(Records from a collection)
---+---
Organism: Vibrio nereis. Proteins placed by automatic annotation (unreviewed entries).

Member: anhydro-N-acetylmuramic acid kinase (EC 2.7.1.170). Genes: anmK (AKJ17_01940, A0A0M0HSX4)
  1,6-anhydro-N-acetyl-beta-muramate + ATP + H2O = N-acetyl-D-muramate 6-phosphate + ADP + H(+) [RHEA:24952]
Member: N-acetylmuramic acid 6-phosphate etherase (EC 4.2.1.126). Genes: murQ (AKJ17_01945, A0A0M0HTN9)
  N-acetyl-D-muramate 6-phosphate + H2O = N-acetyl-D-glucosamine 6-phosphate + (R)-lactate [RHEA:26410]

Pathway: 1,6-anhydro-N-acetylmuramate degradation (amino-sugar metabolism) in Vibrio nereis.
---+---
■ **Required action**
Give all the lines above again, exactly.

■ **Written solution**
Organism: Vibrio nereis. Proteins placed by automatic annotation (unreviewed entries).

Member: anhydro-N-acetylmuramic acid kinase (EC 2.7.1.170). Genes: anmK (AKJ17_01940, A0A0M0HSX4)
  1,6-anhydro-N-acetyl-beta-muramate + ATP + H2O = N-acetyl-D-muramate 6-phosphate + ADP + H(+) [RHEA:24952]
Member: N-acetylmuramic acid 6-phosphate etherase (EC 4.2.1.126). Genes: murQ (AKJ17_01945, A0A0M0HTN9)
  N-acetyl-D-muramate 6-phosphate + H2O = N-acetyl-D-glucosamine 6-phosphate + (R)-lactate [RHEA:26410]

Pathway: 1,6-anhydro-N-acetylmuramate degradation (amino-sugar metabolism) in Vibrio nereis.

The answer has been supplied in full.